PASURUAN I BIDIK.NEWS –Jalan poros Gununggangsir – Karangrejo Pasuruan yang menjadi atensi Pemkab Pasuruan melalui dinas terkait yakni Dinas PU Bina Marga dan Bina konstruksi setempat, seminggu ini sudah dalam masa perbaikan.
Kerusakan yang sering terjadi di poros jalan ini disebabkan beberapa faktor, di antaranya faktor cuaca yang tidak menentu dan juga faktor tidak adanya kelas jalan.
“Jalan ini kelasnya kan jalan desa, tapi anda lihat yang lewat di jalan ini truk tronton dan truk yang berskala besar. Ini jelas menimbulkan kerusakan jalan karena bukan kelasnya,” tegas Hanung Widya Sasongko, Kepala Dimas PU Bina Marga dan Bina Konstruksi Kabupaten Pasuruan, beberapa lalu saat ditemui di kantornya.
Hanung menambahkan inilah akibat tidak berfungsinya kelas jalan, sehingga truk-truk yang berskala besar seenaknya masuk ke jalan poros tersebut.
Akibat jalan yang kini rusak tersebut banyak pengendara yang mengeluh, lebih-lebih para siswa yang sering melintasi jalan poros Gununggangsir – Karangrejo ini. Jalan ini kembali tidak nyaman akibat kerusakan kecil maupun besar disana-sini di sebagian jalan.
Adanya keluhan warga ini, Dinas Bina Marga mulai action.
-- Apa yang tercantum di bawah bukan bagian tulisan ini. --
Pathway: Base excision repair - Pseudomonas aeruginosa B18
KEGG pathway sech03410
Organism: Pseudomonas aeruginosa B18 (Prokaryotes > Bacteria > other Gammaproteobacteria > Pseudomonas)
Class: Genetic Information Processing > Replication and repair

[Genes]
* B18_04005: exodeoxyribonuclease III [K01142; EC 3.1.11.2]
* B18_09135: exodeoxyribonuclease III [K01142; EC 3.1.11.2]
* B18_24805: exodeoxyribonuclease III [K01142; EC 3.1.11.2]
* B18_07860: DNA-3-methyladenine glycosylase I [K01246; EC 3.2.2.20]
* B18_20250: DNA-3-methyladenine glycosylase II [K01247; EC 3.2.2.21]
* B18_19420: DNA ligase (NAD+) [K01972; EC 6.5.1.2]
* B18_08295: DNA polymerase I [K02335; EC 2.7.7.7]
* B18_10100: A/G-specific adenine glycosylase [K03575; EC 3.2.2.31]
* B18_15345: uracil-DNA glycosylase [K03648; EC 3.2.2.27]
* B18_03085: DNA-3-methyladenine glycosylase [K03652; EC 3.2.2.21]
* B18_01605: single-stranded-DNA-specific exonuclease [K07462; EC 3.1.-.-]
* B18_06090: formamidopyrimidine-DNA glycosylase [K10563; EC 3.2.2.23, 4.2.99.18]
* B18_00530: endonuclease III [K10773; EC 3.2.2.-, 4.2.99.18]
One subsystem of Gut microbiome atlas model msp_0258, a genome-scale metabolic model of Firmicutes bacterium CAG:102 (metagenomic species pangenome msp_0258): 3 reactions.
The model file names no subsystems; reactions are grouped by the subsystem or pathway that their identifiers have in BiGG, VMH, KEGG or MetaCyc.

1. L-Tyrosine:2-oxoglutarate aminotransferase, EC 2.6.1.1, 2.6.1.1, 2.6.1.9, 2.6.1.5, 2.6.1.57, 2.6.1.9
   2-Oxoglutarate + L-Tyrosine <=> L-Glutamate + p-hydroxyphenylpyruvate  (cytosol)

2. 4-Hydroxyphenylpyruvate:oxygen oxidoreductase, EC 1.13.11.27
   O2 + p-hydroxyphenylpyruvate => CO2 + Homogentisate  (cytosol)

3. rxn05024, EC 4.1.3.36
   H+ + Succinylbenzoyl-CoA => H2O + 1,4-Dihydroxy-2-naphthoyl-CoA  (cytosol)

Subsystem: Ubiquinone and other terpenoid-quinone biosynthesis
2-C-methyl-D-erythritol 4-phosphate cytidylyltransferase | 2-C-methyl-D-erythritol 4-phosphate + CTP + H+ → 4-(cytidine 5'-diphospho)-2-C-methyl-D-erythritol + Diphosphate | cytosol | 2.7.7.60 | IEIDKBMP_05971 | -
4-(cytidine 5'-diphospho)-2-C-methyl-D-erythritol kinase | 4-(cytidine 5'-diphospho)-2-C-methyl-D-erythritol + ATP → 2-phospho-4-(cytidine 5'-diphospho)-2-C-methyl-D-erythritol + ADP + H+ | cytosol | 2.7.1.148 | IEIDKBMP_05886 | -
2-C-methyl-D-erythritol 2,4-cyclodiphosphate synthase | 2-phospho-4-(cytidine 5'-diphospho)-2-C-methyl-D-erythritol → 2-C-methyl-D-erythritol 2,4-cyclodiphosphate + CMP | cytosol | 4.6.1.12 | IEIDKBMP_05972 | -
2C-methyl-D-erythritol 2,4 cyclodiphosphate dehydratase | 2-C-methyl-D-erythritol 2,4-cyclodiphosphate + Nicotinamide adenine dinucleotide - reduced → 1-hydroxy-2-methyl-2-(E)-butenyl 4-diphosphate + H2O + Nicotinamide adenine dinucleotide | cytosol | - | IEIDKBMP_06133 | -
1-hydroxy-2-methyl-2-(E)-butenyl 4-diphosphate reductase (dmpp) | 1-hydroxy-2-methyl-2-(E)-butenyl 4-diphosphate + H+ + Nicotinamide adenine dinucleotide - reduced → Dimethylallyl diphosphate + H2O + Nicotinamide adenine dinucleotide | cytosol | 1.17.1.2 | IEIDKBMP_02104 or IEIDKBMP_02865 | -
Dimethylallyltranstransferase | Dimethylallyl diphosphate + Isopentenyl diphosphate → Geranyl diphosphate + Diphosphate | cytosol | 2.5.1.1 | IEIDKBMP_00766 or IEIDKBMP_03683 | -
Geranyltranstransferase | Geranyl diphosphate + Isopentenyl diphosphate → Farnesyl diphosphate + Diphosphate | cytosol | 2.5.1.10 | IEIDKBMP_00766 or IEIDKBMP_03683 | -
Heme O synthase | Farnesyl diphosphate + H2O + Protoheme → Heme O C49H56FeN4O5 + Diphosphate | cytosol | 2.5.1.- | IEIDKBMP_04753 | -
Undecaprenyl diphosphate synthase | Farnesyl diphosphate + 8 Isopentenyl diphosphate + H+ → 8 Diphosphate + Undecaprenyl diphosphate | cytosol | 2.5.1.31 | IEIDKBMP_02968 | -
Isopentenyl-diphosphate D-isomerase | Isopentenyl diphosphate ⇌ Dimethylallyl diphosphate | cytosol | 5.3.3.2 | IEIDKBMP_00467 or IEIDKBMP_04661 | -
1-hydroxy-2-methyl-2-(E)-butenyl 4-diphosphate reductase (ipdp) | 1-hydroxy-2-methyl-2-(E)-butenyl 4-diphosphate + H+ + Nicotinamide adenine dinucleotide - reduced → H2O + Isopentenyl diphosphate + Nicotinamide adenine dinucleotide | cytosol | 1.17.1.2 | IEIDKBMP_02104 or IEIDKBMP_02865 | -
Pyridoxine 5'-phosphate synthase | 1-deoxy-D-xylulose 5-phosphate + Nicotinamide adenine dinucleotide + O-Phospho-4-hydroxy-L-threonine → CO2 + 2 H2O + H+ + Nicotinamide adenine dinucleotide - reduced + Pyridoxine 5'-phosphate + Phosphate | cytosol | - | IEIDKBMP_05654 | -
Pyridoxine 5'-phosphate oxidase | O2 + Pyridoxine 5'-phosphate → Hydrogen peroxide + Pyridoxal 5'-phosphate | cytosol | 1.4.3.5 | IEIDKBMP_01883 | -
Pyridoxal 5-phosphate phosphatase | H2O + Pyridoxal 5'-phosphate → Phosphate + Pyridoxal | cytosol | 3.1.3.74 | IEIDKBMP_01652 | -
Pyridoxal 5-phosphate synthase | Glyceraldehyde 3-phosphate + L-Glutamine + D-Ribulose 5-phosphate ⇌ L-Glutamate + 3 H2O + H+ + Phosphate + Pyridoxal 5'-phosphate | cytosol | 4.3.3.6 | IEIDKBMP_06224 | -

Seminggu ini petugas lapangan tampak menata material batu di jalan yang berlubang untuk peninggian.
“Saat ini sudah dilakukan pemasangan material batu di ruas jalan Kabupaten Pasuruan, khususnya di depan Balai Desa Gununggangsir yang mengalami kerusakan cukup parah,” tegas M lutfi petugas lapangan Dinas Bina Marga dan Bina Kontruksi Kabupaten Pasuruan, Jumat (07/04/2023).
Lutfi menerangkan sering terjadi kerusakan poros jalan ini akibat Mengelupasnya aspal jalan akibat tergerus air hujan dan sering dilewati kendaraan berskala besar, semisal truk tronton dan sebagainya.
Lutfi menambahkan proses pengerjaan ini disebutkan akan menelan waktu 10 hari kedepan, inipun bila tidak terkendala hujan.
“Jadi kami sudah siap dengan pekerjaan jalan ini. Khusus di depan Balai Desa Gununggangsir akan ada peninggian karena sering terjadi genangan air,” lanjut Lutfi.
Petugas asal Malang ini mengingatkan kepada masyarakat agar hati-hati melewati jalan poros ini karena pasti terkendala. Pastinya akan ada penyempitan atau penutupan sebagian jalan apabila sedang ada pengerjaan.
“Yang pasti warga pengguna jalan poros ini sedikit terganggu kalau bisa ya dihindari dulu agar pekerjaan cepat selesai,” imbuh Lutfi lagi. (rusdi).